In this section, I’ll present an example I used in my first lecture to teach about Latin America to a freshman social science class. At the start of the class, I began by asking a series of questions designed to interrogate the very notion of Latin America. Here I used the interculturalidad perspective as a pedagogical strategy to invite students into new ways of thinking about a largely taken for granted concept. To accomplish this task, I introduced categories such as territory, nation, identity, language, ethnicity as intertext. My intention was to create a disruption in the commonly associated discourses and narratives and a disjuncture of the space-time continuum about Latin America. Thus, I began my lecture in the following way:

What is Latin America? To begin answering this question, I would like to problematize the very notion of Latin America by raising the following issues: where is Latin America and who is Latin America? While the answers to these questions might appear self-evident, they are much more problematic than they seem. Let’s take the case of Europe and formulate the same questions. What is Europe? Where is Europe? Who are Europeans? The common sense answers will go as follow: Europe is a continent located in Northern and Eastern Hemispheres; Europeans are the people belonging to the ethnic groups of Europe.

Now, let’s consider the same questions again and attempt to answer them thinking of Latin America: What is Latin America? Territorially speaking, Latin America is not a continent, North America and South America are continents. Perhaps we can consider Latin America as a region, but this is problematic since not all countries from Mexico to the Southern Cone are considered to be part of Latin America. The countries that predominantly speak English, French or Creole are not usually seen as part of Latin America, i.e. Belize, Guyana, Suriname, Guiana and other French territories in North America, South America and the Caribbean. Thus, Latin America is not strictly speaking a geographical concept.

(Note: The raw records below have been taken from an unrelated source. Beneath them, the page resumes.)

SRR9206145.asm1 (Gibbons-Lab/2021_microbiome_course_data): Pyrimidine metabolism
Organism: an organism or community that the file does not name
20 reactions and 7 genes.
The model file names no subsystems; reactions are grouped by the subsystem or pathway that their identifiers have in BiGG, VMH, KEGG or MetaCyc.

1. DATP:cytidine 5'-phosphotransferase (DATCY), EC 2.7.1.48
   Cytidine + DATP => CMP + DADP + H+  (cytosol)
   Genes: k141_73_12
   KEGG R01548; MetaNetX MNXR97172

2. DATP:uridine 5'-phosphotransferase (DATUP), EC 2.7.1.48
   DATP + Uridine => DADP + H+ + UMP  (cytosol)
   Genes: k141_73_12
   KEGG R01549; MetaNetX MNXR97177

3. DCMP deaminase (DCMPDA), EC 3.5.4.12
   DCMP + H2O + H+ => DUMP + Ammonium  (cytosol)
   Genes: k141_55_38 or k141_58_73
   Rhea 22924, 22925; KEGG R01663; MetaNetX MNXR97185

4. DGTP:cytidine 5'-phosphotransferase (DGTCY), EC 2.7.1.48
   Cytidine + DGTP => CMP + DGDP + H+  (cytosol)
   Genes: k141_73_12
   KEGG R02091; MetaNetX MNXR97326

5. DGTP:uridine 5'-phosphotransferase (DGTUP), EC 2.7.1.48
   DGTP + Uridine => DGDP + H+ + UMP  (cytosol)
   Genes: k141_73_12
   KEGG R01880; MetaNetX MNXR97351

6. Dihydropyrimidinase (DHPD), EC 3.5.2.2
   5,6-dihydrouracil + H2O => N-Carbamoyl-beta-alanine + H+  (cytosol)
   Rhea 16121, 16122; KEGG R02269; MetaNetX MNXR97432

7. Beta-ureidopropionase (BUPN), EC 3.5.1.6
   N-Carbamoyl-beta-alanine + H2O + 2 H+ => Beta-Alanine + CO2 + Ammonium  (cytosol)
   Genes: k141_76_142
   Rhea 11184, 11185; KEGG R00905; MetaNetX MNXR96347

8. DTTP:cytidine 5'-phosphotransferase (DTTGY), EC 2.7.1.48
   Cytidine + DTTP => CMP + DTDP + H+  (cytosol)
   Genes: k141_73_12
   KEGG R02096; MetaNetX MNXR97808

9. DTTP:uridine 5'-phosphotransferase (DTTUP), EC 2.7.1.48
   DTTP + Uridine => DTDP + H+ + UMP  (cytosol)
   Genes: k141_73_12
   KEGG R02097; MetaNetX MNXR97811

10. RNTR3_2
   CTP + Reduced FMN => DCTP + FMN C17H19N4O9P + H2O  (cytosol)
   Genes: k141_199_39

11. DCTP:cytidine 5'-phosphotransferase (DCTCP), EC 2.7.1.48
   Cytidine + DCTP => CMP + DCDP + H+  (cytosol)
   Genes: k141_73_12
   KEGG R02371; MetaNetX MNXR97200

12. DCTP:uridine 5'-phosphotransferase (DCTUP), EC 2.7.1.48
   DCTP + Uridine => DCDP + H+ + UMP  (cytosol)
   Genes: k141_73_12
   KEGG R02327; MetaNetX MNXR97206

13. RNTR4_2
   Reduced FMN + UTP => DUTP + FMN C17H19N4O9P + H2O  (cytosol)
   Genes: k141_199_39

14. DUTP:cytidine 5'-phosphotransferase (DUTCP), EC 2.7.1.48
   Cytidine + DUTP <=> CMP + DUDP + H+  (cytosol)
   Genes: k141_73_12
   KEGG R02372; MetaNetX MNXR97821

15. DUTP:uridine 5'-phosphotransferase (DUTUP), EC 2.7.1.48
   DUTP + Uridine => DUDP + H+ + UMP  (cytosol)
   Genes: k141_73_12
   KEGG R02332; MetaNetX MNXR97823

16. UTP:cytidine 5'-phosphotransferase (UTCY), EC 2.7.1.48
   Cytidine + UTP => CMP + H+ + UDP  (cytosol)
   Genes: k141_73_12
   KEGG R00516; MetaNetX MNXR105173

17. UTP:uridine 5'-phosphotransferase (UTUP), EC 2.7.1.48
   Uridine + UTP => H+ + UDP + UMP  (cytosol)
   Genes: k141_73_12
   KEGG R00967; MetaNetX MNXR105177

18. ITP:cytidine 5'-phosphotransferase (ITCY), EC 2.7.1.48
   Cytidine + ITP => CMP + H+ + IDP  (cytosol)
   Genes: k141_154_80 or k141_73_12
   KEGG R00962; MetaNetX MNXR100885

19. Pyruvate kinase(5) (PYK5), EC 2.7.1.40
   H+ + IDP + Phosphoenolpyruvate => ITP + Pyruvate  (cytosol)
   Genes: k141_217_83
   KEGG R00724; MetaNetX MNXR103374

20. Uridine kinase (ITP:Uridine) (URIK3), EC 2.7.1.48
   ITP + Uridine => H+ + IDP + UMP  (cytosol)
   Genes: k141_154_80 or k141_73_12
   KEGG R00970; MetaNetX MNXR105164

Genes: k141_76_142, k141_73_12, k141_55_38, k141_58_73, k141_154_80, k141_217_83, k141_199_39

But, then where is Latin America? Latin America is in North America, along with the US, Canada, Central American and Caribbean countries and territories. Latin America is also in South America, where most countries speak Spanish and Portuguese, though some speak Dutch, like Surinam, others French like Guiana and others English like Guyana and the South Georgia and the South Sandwich Islands close to Argentina. I could also say that Latin America is in the US, where 55 million Latinos and Hispanics reside, and make up 17% of the total population. With the exception of Brazil and Mexico, the Latin American population in the US outnumbers the population of any other Latin American country (i.e. Chile 18m, Ecuador 16m, Argentina 43m, Colombia 48m, Venezuela 30m).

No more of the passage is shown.